Additionally, the intestines will not be able to absorb nutrients from the food as a result of the blockage. It is important for physicians to exclude cancers in a patient with Mesenteric Panniculitis since cancer is something which is commonly seen in people with this condition [2].

In conclusion, Mesenteric Panniculitis is a harmless autoimmune disorder which occurs when the immune cells replace the fat cells in the mesentery and destroy them. The mesentery is a fold of tissue that connects to the intestine and works by keeping the abdominal wall in its normal space. The overactive immune system causes inflammation of the mesentery resulting in a variety of symptoms [1, 2].

While Mesenteric Panniculitis is a benign condition, it may significantly dent the quality of life of the patient where he or she will find it tough to even do daily activities. The exact cause of this condition is not yet known but some researchers believe it to have a genetic link. Certain forms of cancers also cause inflammation in the mesentery resulting in Mesenteric Panniculitis. Additionally, trauma or a complication of a surgical procedure around the abdominal region also tends to cause inflammation in the mesentery [1, 2].

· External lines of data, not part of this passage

Organism: Helianthus annuus
Source: MapMan bin assignment (PLAZA 5.0)

Cation-transporting (1):
HanXRQChr09g0265231

MapMan bin: Solute transport > primary active transport > P-type ATPase superfamily > P5 family
Identifier: 24.1.2.5
Parent terms: is a Solute transport > primary active transport > P-type ATPase superfamily
Child terms with annotated genes: Solute transport > primary active transport > P-type ATPase superfamily > P5 family > P5-type cation-transporting ATPase (MIA) (1)
Pathway: Glutathione metabolism - Lignipirellula cremea
KEGG pathway lcre00480
Organism: Lignipirellula cremea (Prokaryotes > Bacteria > Planctomycetota > Lignipirellula)
Class: Metabolism > Metabolism of other amino acids

Glutathione biosynthesis, glutamate => glutathione (module M00118, partly present)
1) L-Glutamate => gamma-L-Glutamyl-L-cysteine. ATP + L-Glutamate + L-Cysteine <=> ADP + Orthophosphate + gamma-L-Glutamyl-L-cysteine (R00894, EC 6.3.2.2). Catalysed by glutamate---cysteine ligase / carboxylate-amine ligase: ybdK_2 (Pla8534_39840).
2) gamma-L-Glutamyl-L-cysteine => Glutathione. ATP + gamma-L-Glutamyl-L-cysteine + Glycine <=> ADP + Orthophosphate + Glutathione (R00497, EC 6.3.2.3). Catalysed by glutathione synthase: gshB (Pla8534_13960).

Further reactions
  5-Oxoproline => L-Glutamate. ATP + 5-Oxoproline + 2 H2O <=> ADP + Orthophosphate + L-Glutamate (R00251, EC 3.5.2.9). Catalysed by 5-oxoprolinase (ATP-hydrolysing): apc3 (Pla8534_39300).
  Glutathione => Glutathione disulfide. Hydrogen peroxide + 2 Glutathione <=> Glutathione disulfide + 2 H2O (R00274, EC 1.11.1.9). Catalysed by glutathione peroxidase: gpx1 (Pla8534_37340).
  Glutathione => Cys-Gly + L-Glutamate. Glutathione + H2O <=> Cys-Gly + L-Glutamate (R00494, EC 3.4.19.13). Catalysed by gamma-glutamyltranspeptidase / glutathione hydrolase: ggt (Pla8534_21280), ywrD (Pla8534_27390).
  Cys-Gly => Glycine + L-Cysteine. Cys-Gly + H2O <=> L-Cysteine + Glycine (R00899, EC 3.4.11.1, 3.4.11.2). Catalysed by leucyl aminopeptidase: pepA (Pla8534_28920); aminopeptidase N: pepN_1 (Pla8534_63310), pepN_2 (Pla8534_69160).
  Glutathione + L-Amino acid => (5-L-Glutamyl)-L-amino acid + Cys-Gly. Glutathione + L-Amino acid <=> Cys-Gly + (5-L-Glutamyl)-L-amino acid (R01262, EC 2.3.2.2). Catalysed by gamma-glutamyltranspeptidase / glutathione hydrolase: ggt, ywrD.
  RX + Glutathione => R-S-Glutathione. RX + Glutathione <=> Halide + R-S-Glutathione (R03522, EC 2.5.1.18). Catalysed by glutathione S-transferase: Pla8534_29720.
  R-S-Glutathione => R-S-Cysteinylglycine + L-Glutamate. R-S-Glutathione + H2O <=> R-S-Cysteinylglycine + L-Glutamate (R03916, EC 2.3.2.2). Catalysed by gamma-glutamyltranspeptidase / glutathione hydrolase: ggt, ywrD.
  R-S-Cysteinylglycine => S-Substituted L-cysteine + Glycine. R-S-Cysteinylglycine + H2O <=> S-Substituted L-cysteine + Glycine (R04951, EC 3.4.11.1, 3.4.11.2). Catalysed by leucyl aminopeptidase: pepA; aminopeptidase N: pepN_1, pepN_2.
  NADP+ => NADPH. 6-Phospho-D-gluconate + NADP+ <=> D-Ribulose 5-phosphate + CO2 + NADPH + H+ (R01528, EC 1.1.1.44). Catalysed by 6-phosphogluconate dehydrogenase: gndA (Pla8534_38690).
  NADP+ => NADPH. beta-D-Glucose 6-phosphate + NADP+ <=> D-Glucono-1,5-lactone 6-phosphate + NADPH + H+ (R02736, EC 1.1.1.363, 1.1.1.49). Catalysed by glucose-6-phosphate 1-dehydrogenase: zwf (Pla8534_41880).
  Putrescine => Spermidine. S-Adenosylmethioninamine + Putrescine <=> 5'-Methylthioadenosine + Spermidine (R01920, EC 2.5.1.16). Catalysed by spermidine synthase: speE (Pla8534_52350).
  Cadaverine => Aminopropylcadaverine. S-Adenosylmethioninamine + Cadaverine <=> 5'-Methylthioadenosine + Aminopropylcadaverine (R08359, EC 2.5.1.16). Catalysed by spermidine synthase: speE.
MapMan bin: Protein translocation > peroxisome > importomer translocation system > receptor export system > Pex1-Pex6 subcomplex > component Pex1
Species: Arabidopsis thaliana
Database: MapMan bin assignment (PLAZA 5.0)
Identifier: 23.4.1.5.1.1
Parent terms: is a Protein translocation > peroxisome > importomer translocation system > receptor export system > Pex1-Pex6 subcomplex

Genes assigned to this bin (1):
- PEX1 (peroxisome 1)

Severe cases of inflammation result in the formation of scar tissue. Mild cases of Mesenteric Panniculitis do not require any treatment and the symptoms fade away on their own in a span of a few months. Severe cases of inflammation and scar tissue formation requires medical treatment and diligent followups on the part of the patient.

Corticosteroids and other immune suppressants are often prescribed for treating the inflammation and allowing the patient to carry out basic activities of daily living [2].

It is also essential for physicians to check for any potentially serious underlying medical condition that could be causing inflammation in the mesentery like cancer or retroperitoneal fibrosis. It is also important for an individual with Mesenteric Panniculitis to diligently follow the advice of the treating physician to check on the status of the inflammation to prevent any unwarranted complications that may arise due to Mesenteric Panniculitis [2].